F.2d 794, 797 (2d Cir. 1992)). “An arbitration award may be vacated if it exhibits

a manifest disregard of the law.” Goldman v. Architectural Iron Co., 306 F.3d 1214,

1215 (2d Cir. 2002) (internal quotation marks omitted).

Before reaching the merits of the dispute, however, we first turn to a

procedural issue: the propriety of Loch View’s attempt to file in the district court

what it styled an “amended” motion to vacate the arbitration award. Loch View

filed its first motion to vacate on July 2, 2020. Seneca promptly filed a

memorandum in opposition to that motion on July 23, and Loch View

4 subsequently filed the contested “amended” motion to vacate the arbitration

award on October 26 – without moving for leave to amend or otherwise seeking

permission for that filing. Seneca objected to both the propriety and the

substance of the amended motion, after which Loch View filed a reply supporting

its amended motion. The district court declined to consider Loch View’s

amended motion and reply. Loch View now argues that that was error, likening

its amended motion to a pleading and citing the generous repleading standard of

Rule 15(a), which provides that “court[s] should freely give leave [to amend

pleadings] when justice so requires.” Fed. R. Civ. P. 15(a)(2).

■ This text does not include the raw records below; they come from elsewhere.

MapMan bin: Cellular respiration > oxidative phosphorylation > cytochrome c oxidase complex > accessory assembly components > component COX19
Species: Sorghum bicolor
Database: MapMan bin assignment (PLAZA 5.0)
Identifier: 2.4.5.2.7
Parent terms: is a Cellular respiration > oxidative phosphorylation > cytochrome c oxidase complex > accessory assembly components

Genes assigned to this bin (2):
- LOC8061444 (cytochrome c oxidase assembly protein COX19)
- LOC8074580 (cytochrome c oxidase assembly protein COX19)
## Further reactions
* S-Adenosyl-L-homocysteine => L-Homocysteine. S-Adenosyl-L-homocysteine + H2O <=> Adenosine + L-Homocysteine (R00192, EC 3.13.2.1). Catalysed by adenosylhomocysteinase: CNBG_6075.
* S-Adenosyl-L-methionine => 1-Aminocyclopropane-1-carboxylate. S-Adenosyl-L-methionine <=> 1-Aminocyclopropane-1-carboxylate + 5'-Methylthioadenosine (R00179, EC 4.4.1.14). Catalysed by 1-aminocyclopropane-1-carboxylate synthase: CNBG_2935, CNBG_3075.
* O-Acetyl-L-serine + Hydrogen sulfide => L-Cysteine. O-Acetyl-L-serine + Hydrogen sulfide <=> L-Cysteine + Acetate (R00897, EC 2.5.1.47). Catalysed by cysteine synthase: CNBG_4262, CNBG_4654.
* 1,2-Dihydroxy-5-(methylthio)pent-1-en-3-one => 3-(Methylthio)propanoate. 1,2-Dihydroxy-5-(methylthio)pent-1-en-3-one + Oxygen <=> 3-(Methylthio)propanoate + Formate + CO (R07363, EC 1.13.11.53). Catalysed by 1,2-dihydroxy-3-keto-5-methylthiopentene dioxygenase: CNBG_5699.
* L-Homocysteine => L-Methionine. S-Methyl-L-methionine + L-Homocysteine <=> 2 L-Methionine (R11063, EC 2.1.1.10). Catalysed by homocysteine S-methyltransferase: CNBG_5661.
* L-Homoserine => O-Acetyl-L-homoserine. Acetyl-CoA + L-Homoserine <=> CoA + O-Acetyl-L-homoserine (R01776, EC 2.3.1.31). Catalysed by homoserine O-acetyltransferase/O-succinyltransferase: CNBG_4568.
* O-Acetyl-L-homoserine => L-Homocysteine. O-Acetyl-L-homoserine + Thiosulfate + Thioredoxin + H+ <=> L-Homocysteine + Sulfite + Thioredoxin disulfide + Acetate (R02026). Catalysed by cystathionine gamma-synthase: CNBG_3833.
* O-Acetyl-L-homoserine => L-Cystathionine. O-Acetyl-L-homoserine + L-Cysteine <=> L-Cystathionine + Acetate (R03217, EC 2.5.1.48). Catalysed by cystathionine gamma-synthase: CNBG_3833.
* O-Succinyl-L-homoserine => 2-Oxobutanoate. O-Succinyl-L-homoserine + H2O <=> 2-Oxobutanoate + Succinate + Ammonia (R00999, EC 2.5.1.48). Catalysed by cystathionine gamma-synthase: CNBG_3833.
* 2-Oxobutanoate <=> (S)-2-Aminobutanoate. (S)-2-Aminobutanoate + 2-Oxoglutarate <=> 2-Oxobutanoate + L-Glutamate (R10991, EC 2.6.1.42). Catalysed by branched-chain amino acid aminotransferase: CNBG_5086, CNBG_6142.
* (S)-2-Aminobutanoate => gamma-L-Glutamyl-L-2-aminobutyrate. ATP + L-Glutamate + (S)-2-Aminobutanoate <=> ADP + Orthophosphate + gamma-L-Glutamyl-L-2-aminobutyrate (R10993, EC 6.3.2.2). Catalysed by glutamate---cysteine ligase catalytic subunit: CNBG_5143.
* gamma-L-Glutamyl-L-2-aminobutyrate => Ophthalmate. ATP + gamma-L-Glutamyl-L-2-aminobutyrate + Glycine <=> ADP + Orthophosphate + Ophthalmate (R10994, EC 6.3.2.3). Catalysed by glutathione synthase: CNBG_1007.
* O-Succinyl-L-homoserine => L-Homocysteine. O-Succinyl-L-homoserine + Hydrogen sulfide <=> L-Homocysteine + Succinate (R01288, EC 2.5.1.48). Catalysed by cystathionine gamma-synthase: CNBG_3833.
* L-Cysteine <=> Pyruvate. L-Cysteine + H2O <=> Hydrogen sulfide + Pyruvate + Ammonia (R00782, EC 4.4.1.1). Catalysed by cystathionine gamma-lyase: CNBG_5012.
* 3-Sulfino-L-alanine => 3-Sulfinylpyruvate. 3-Sulfino-L-alanine + 2-Oxoglutarate <=> 3-Sulfinylpyruvate + L-Glutamate (R02619, EC 2.6.1.1). Catalysed by aspartate aminotransferase, mitochondrial: CNBG_4763, CNBG_4801.
* Mercaptopyruvate => Pyruvate. Mercaptopyruvate + Thioredoxin <=> Hydrogen sulfide + Pyruvate + Thioredoxin disulfide (R03105, EC 2.8.1.2). Catalysed by thiosulfate/3-mercaptopyruvate sulfurtransferase: CNBG_0818.
* L-Cysteine <=> Mercaptopyruvate. L-Cysteine + 2-Oxoglutarate <=> Mercaptopyruvate + Glutamate (R00896, EC 2.6.1.1). Catalysed by aspartate aminotransferase, mitochondrial: CNBG_4763, CNBG_4801.
* L-Cysteate <=> 3-Sulfopyruvate. L-Cysteate + 2-Oxoglutarate <=> 3-Sulfopyruvate + L-Glutamate (R02433, EC 2.6.1.1). Catalysed by aspartate aminotransferase, mitochondrial: CNBG_4763, CNBG_4801.
* L-Cystine => Thiocysteine. L-Cystine + H2O <=> Pyruvate + Ammonia + Thiocysteine (R02408, EC 4.4.1.1). Catalysed by cystathionine gamma-lyase: CNBG_5012.
* L-Serine => Dehydroalanine. L-Serine <=> Dehydroalanine + H2O (R00590, EC 4.3.1.17). Catalysed by L-serine/L-threonine ammonia-lyase: CNBG_4019, CNBG_9424.
* O-Phospho-L-serine <=> 3-Phosphonooxypyruvate. O-Phospho-L-serine + 2-Oxoglutarate <=> 3-Phosphonooxypyruvate + L-Glutamate (R04173, EC 2.6.1.52). Catalysed by phosphoserine aminotransferase: CNBG_4453.
* 3-Phosphonooxypyruvate <=> 3-Phospho-D-glycerate. 3-Phospho-D-glycerate + NAD+ <=> 3-Phosphonooxypyruvate + NADH + H+ (R01513, EC 1.1.1.95). Catalysed by D-3-phosphoglycerate dehydrogenase / 2-oxoglutarate reductase: CNBG_1157.
* O-Phospho-L-serine => L-Cysteine. O-Phospho-L-serine + Hydrogen sulfide <=> L-Cysteine + Orthophosphate (R07274, EC 2.5.1.47). Catalysed by cysteine synthase: CNBG_4262, CNBG_4654.
* L-Methionine S-oxide => L-Methionine. L-Methionine + Thioredoxin disulfide + H2O <=> L-Methionine S-oxide + Thioredoxin (R02025, EC 1.8.4.14). Catalysed by L-methionine (R)-S-oxide reductase: CNBG_5073.
* (2R)-3-Sulfolactate <=> 3-Sulfopyruvate. (2R)-3-Sulfolactate + NAD+ <=> 3-Sulfopyruvate + NADH + H+ (R07136, EC 1.1.1.37). Catalysed by malate dehydrogenase: CNBG_2330, CNBG_9225.

## Other genes on the map
* CNBG_1526: aromatic amino acid aminotransferase I [K00838; EC 2.6.1.57, 2.6.1.39, 2.6.1.27, 2.6.1.5]

## Compounds on the map
S-Adenosyl-L-methionine; S-Adenosyl-L-homocysteine; Pyruvate; L-Alanine; L-Aspartate; Glutathione; Sulfate; L-Serine; L-Methionine; Sulfite; L-Cysteine; 2-Oxobutanoate; L-Homocysteine; 5'-Methylthioadenosine; 3-Phospho-D-glycerate; L-Homoserine; Hydrogen sulfide; Methanethiol; L-Aspartate 4-semialdehyde; L-Cystine; L-Cysteate; 3-Sulfino-L-alanine; D-Cysteine; Mercaptopyruvate; O-Acetyl-L-serine; O-Phospho-L-serine; O-Acetyl-L-homoserine; O-Succinyl-L-homoserine; S-Adenosylmethioninamine; 4-Methylthio-2-oxobutanoic acid; 1-Aminocyclopropane-1-carboxylate; L-Homocystine; Thiocysteine; Dehydroalanine; L-Cystathionine; (S)-2-Aminobutanoate; L-Methionine S-oxide; 4-Phospho-L-aspartate; 5-Methylthio-D-ribose; N-Formylmethionine; 3-Phosphonooxypyruvate; S-Inosyl-L-homocysteine; S-Ribosyl-L-homocysteine; S-Methyl-5-thio-D-ribose 1-phosphate; S-Methyl-5-thio-D-ribulose 1-phosphate; Nicotianamine; Aminoacyl-L-methionine; S-Glutathionyl-L-cysteine; 3-Sulfinylpyruvate; 3-Sulfopyruvate; 3-Mercaptolactate; S-Sulfo-L-cysteine; Ethylene; 3-(Methylthio)propanoate; Sulfur dioxide; 1-Deoxy-D-xylulose 5-phosphate; HSO3-; (S)-3-Sulfolactate; (2R)-3-Sulfolactate; 1,2-Dihydroxy-5-(methylthio)pent-1-en-3-one; 2,3-Diketo-5-methylthiopentyl-1-phosphate; 2-Hydroxy-3-keto-5-methylthiopentenyl-1-phosphate; N-Acyl-L-homoserine lactone; 5'-S-Methyl-5'-thioinosine; gamma-L-Glutamyl-L-2-aminobutyrate; Ophthalmate; S-Methyl-1-thio-D-xylulose 5-phosphate

## Modules complete in this genome
* Cysteine biosynthesis, homocysteine + serine => cysteine (M00338)

## Related pathways
* Glycolysis / Gluconeogenesis; Alanine, aspartate and glutamate metabolism; Glycine, serine and threonine metabolism; Valine, leucine and isoleucine biosynthesis; Taurine and hypotaurine metabolism; Glutathione metabolism; Pyruvate metabolism; Propanoate metabolism; Pantothenate and CoA biosynthesis; Terpenoid backbone biosynthesis; Sulfur metabolism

We find that the district court committed no error in declining to consider

Loch View’s filings. First, we doubt that Loch View can avail itself of the

generous Rule 15(a) standards for amending pleadings with respect to its motion

to vacate the arbitration award, which it concedes is not a pleading. See 9 U.S.C.

§ 6 (“Any application to the court [under the FAA] shall be made and heard in the

manner provided by law for the making and hearing of motions, except as

otherwise herein expressly provided.”) (emphasis added). But even if we were

to engage in the typical Rule 15(a) abuse-of-discretion review of the district court’s

refusal to consider the amended motion, see McCarthy v. Dun & Bradstreet Corp.,

5 482 F.3d 184, 200 (2d Cir. 2007), we would find no abuse of discretion here for the

straightforward reason that Loch View never requested amendment – it simply

filed its amended motion on the docket. Obviously, a district court cannot be said

to err by “not permitting an amendment that was never requested.” Horoshko v.